Segment Start: MATERIAL TO PROCESS
Path2Models BMID000000142397: Carbon fixation pathways in prokaryotes
Organism: Listeria monocytogenes SLCC7179
21 reactions and 32 genes.
The model assigns no subsystems; reactions are grouped by the KEGG pathway of their KEGG reaction. Arrows are two-way because the pipeline did not curate directions.

1. isocitrate hydro-lyase (cis-aconitate-forming), EC 4.2.1.3
   H2O + cis-aconitate(3-) <-> isocitrate(3-)  (intracellular)
   Genes: LMOSLCC7179_1615

2. Isocitrate:NADP+ oxidoreductase (decarboxylating), EC 1.1.1.42
   CO(2) + 2-oxoglutarate + NADPH <-> NADP(+) + isocitrate(3-)  (intracellular)
   Genes: LMOSLCC7179_1540

3. 3-oxopropanoate:NADP+ oxidoreductase (CoA-malonylating), EC 1.2.1.-, 1.2.1.18, 1.2.1.75
   H(+) + malonyl-CoA(5-) + NADPH <-> CoA + 3-oxopropanoate + NADP(+)  (intracellular)
   Genes: LMOSLCC7179_0371

4. 5,10-methylenetetrahydrofolate:NADP+ oxidoreductase, EC 1.5.1.5
   (6R)-5,10-methylenetetrahydrofolate + NADP(+) <-> (6R)-5,10-methenyltetrahydrofolate + NADPH  (intracellular)
   Genes: LMOSLCC7179_1330

5. 5,10-Methenyltetrahydrofolate 5-hydrolase (decyclizing), EC 3.5.4.9, 6.3.4.3
   H2O + (6R)-5,10-methenyltetrahydrofolate <-> H(+) + 10-formyltetrahydrofolate(2-)  (intracellular)
   Genes: LMOSLCC7179_1330

6. Formate:tetrahydrofolate ligase (ADP-forming), EC 3.5.4.9, 6.3.4.3
   ATP + formate + (6S)-5,6,7,8-tetrahydrofolate <-> 10-formyltetrahydrofolate(2-) + ADP + phosphate  (intracellular)
   Genes: LMOSLCC7179_1849 or LMOSLCC7179_1737 or LMOSLCC7179_1738

7. formate:NADP+ oxidoreductase, EC 1.2.1.2, 1.2.1.43
   formate + NADP(+) <-> CO(2) + NADPH  (intracellular)
   Genes: LMOSLCC7179_2499

8. pyruvate:ferredoxin 2-oxidoreductase (CoA-acetylating), EC 1.2.7.-, 1.2.7.1
   H(+) + CO(2) + reduced ferredoxin + acetyl-CoA(4-) <-> CoA + oxidized ferredoxin + pyruvate  (intracellular)
   Genes: LMOSLCC7179_1033 or LMOSLCC7179_1034 or LMOSLCC7179_1035 or LMOSLCC7179_1036 or LMOSLCC7179_1341 or LMOSLCC7179_1378 or LMOSLCC7179_1889 or LMOSLCC7179_0805

9. 2-oxoglutarate:ferredoxin oxidoreductase (decarboxylating), EC 1.2.7.3
   2 H(+) + CO(2) + 2 reduced ferredoxin + succinyl-CoA(5-) <-> CoA + 2 oxidized ferredoxin + 2-oxoglutarate  (intracellular)
   Genes: LMOSLCC7179_1036 or LMOSLCC7179_1341

10. Pyruvate:carbon-dioxide ligase (ADP-forming), EC 6.4.1.1
   pyruvate + ATP + bicarbonate <-> H(+) + oxaloacetate + ADP + phosphate  (intracellular)
   Genes: LMOSLCC7179_1053

11. acetyl-CoA:oxaloacetate C-acetyltransferase [(pro-S)-carboxymethyl-forming, ADP-phosphorylating], EC 2.3.3.8, 4.1.3.6
   CoA + citrate + ATP <-> acetyl-CoA(4-) + oxaloacetate + ADP + phosphate  (intracellular)
   Genes: LMOSLCC7179_1541

12. Acetate:CoA ligase (AMP-forming), EC 6.2.1.1
   diphosphate(3-) + AMP + acetyl-CoA(4-) <-> CoA + acetate + ATP  (intracellular)
   Genes: LMOSLCC7179_2692

13. ATP:acetate phosphotransferase, EC 2.7.2.1, 2.7.2.15
   acetyl phosphate(2-) + ADP <-> acetate + ATP  (intracellular)
   Genes: LMOSLCC7179_1135 or LMOSLCC7179_1555

14. Acetyl-CoA:acetyl-CoA C-acetyltransferase, EC 2.3.1.16, 2.3.1.9
   CoA + acetoacetyl-CoA(4-) <-> 2 acetyl-CoA(4-)  (intracellular)
   Genes: LMOSLCC7179_1386

15. acetyl-CoA:phosphate acetyltransferase, EC 2.3.1.8
   CoA + acetyl phosphate(2-) <-> acetyl-CoA(4-) + phosphate  (intracellular)
   Genes: LMOSLCC7179_2078

16. Acetyl-CoA:carbon-dioxide ligase (ADP-forming), EC 6.4.1.2
   H(+) + malonyl-CoA(5-) + ADP + phosphate <-> acetyl-CoA(4-) + ATP + bicarbonate  (intracellular)
   Genes: LMOSLCC7179_1326 or LMOSLCC7179_1327 or LMOSLCC7179_1546 or LMOSLCC7179_1547

17. ATP:pyruvate,phosphate phosphotransferase, EC 2.7.9.1
   pyruvate + ATP + phosphate <-> H(+) + diphosphate(3-) + AMP + phosphoenolpyruvate  (intracellular)
   Genes: LMOSLCC7179_1840

18. ATP:pyruvate,water phosphotransferase, EC 2.7.9.2
   H2O + pyruvate + ATP <-> 2 H(+) + AMP + phosphoenolpyruvate + phosphate  (intracellular)
   Genes: LMOSLCC7179_0399 or LMOSLCC7179_1544

19. citrate hydro-lyase (cis-aconitate-forming), EC 4.2.1.3, 4.2.1.4
   H2O + cis-aconitate(3-) <-> citrate  (intracellular)
   Genes: LMOSLCC7179_1615

20. Succinate:(acceptor) oxidoreductase, EC 1.3.5.1, 1.3.99.1
   H(+) + succinate(2-) + FAD <-> H(+) + FADH2 + fumarate(2-)  (intracellular)
   Genes: LMOSLCC7179_0341

21. (S)-malate hydro-lyase (fumarate-forming), EC 4.2.1.2
   H2O + fumarate(2-) <-> (S)-malate  (intracellular)
   Genes: LMOSLCC7179_2203

Genes: LMOSLCC7179_2692, LMOSLCC7179_2203, LMOSLCC7179_1615, LMOSLCC7179_1053, LMOSLCC7179_1386, LMOSLCC7179_2078, LMOSLCC7179_1135, LMOSLCC7179_1555, LMOSLCC7179_1540, LMOSLCC7179_1840, LMOSLCC7179_0399, LMOSLCC7179_1544, LMOSLCC7179_1326, LMOSLCC7179_1327, LMOSLCC7179_1546, LMOSLCC7179_1547, LMOSLCC7179_0371, LMOSLCC7179_0341, LMOSLCC7179_1330, LMOSLCC7179_1849, LMOSLCC7179_1737, LMOSLCC7179_1738, LMOSLCC7179_1033, LMOSLCC7179_1034, LMOSLCC7179_1035, LMOSLCC7179_1036, LMOSLCC7179_1341, LMOSLCC7179_1378, LMOSLCC7179_1889, LMOSLCC7179_0805, LMOSLCC7179_1541, LMOSLCC7179_2499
Segment End: MATERIAL TO PROCESS
▶ **WHAT YOU ARE ASKED TO DO**:
Go line by line through the data, copying each one that contains the word "ligase".

▶ **OUTPUT**:
6. Formate:tetrahydrofolate ligase (ADP-forming), EC 3.5.4.9, 6.3.4.3
10. Pyruvate:carbon-dioxide ligase (ADP-forming), EC 6.4.1.1
12. Acetate:CoA ligase (AMP-forming), EC 6.2.1.1
16. Acetyl-CoA:carbon-dioxide ligase (ADP-forming), EC 6.4.1.2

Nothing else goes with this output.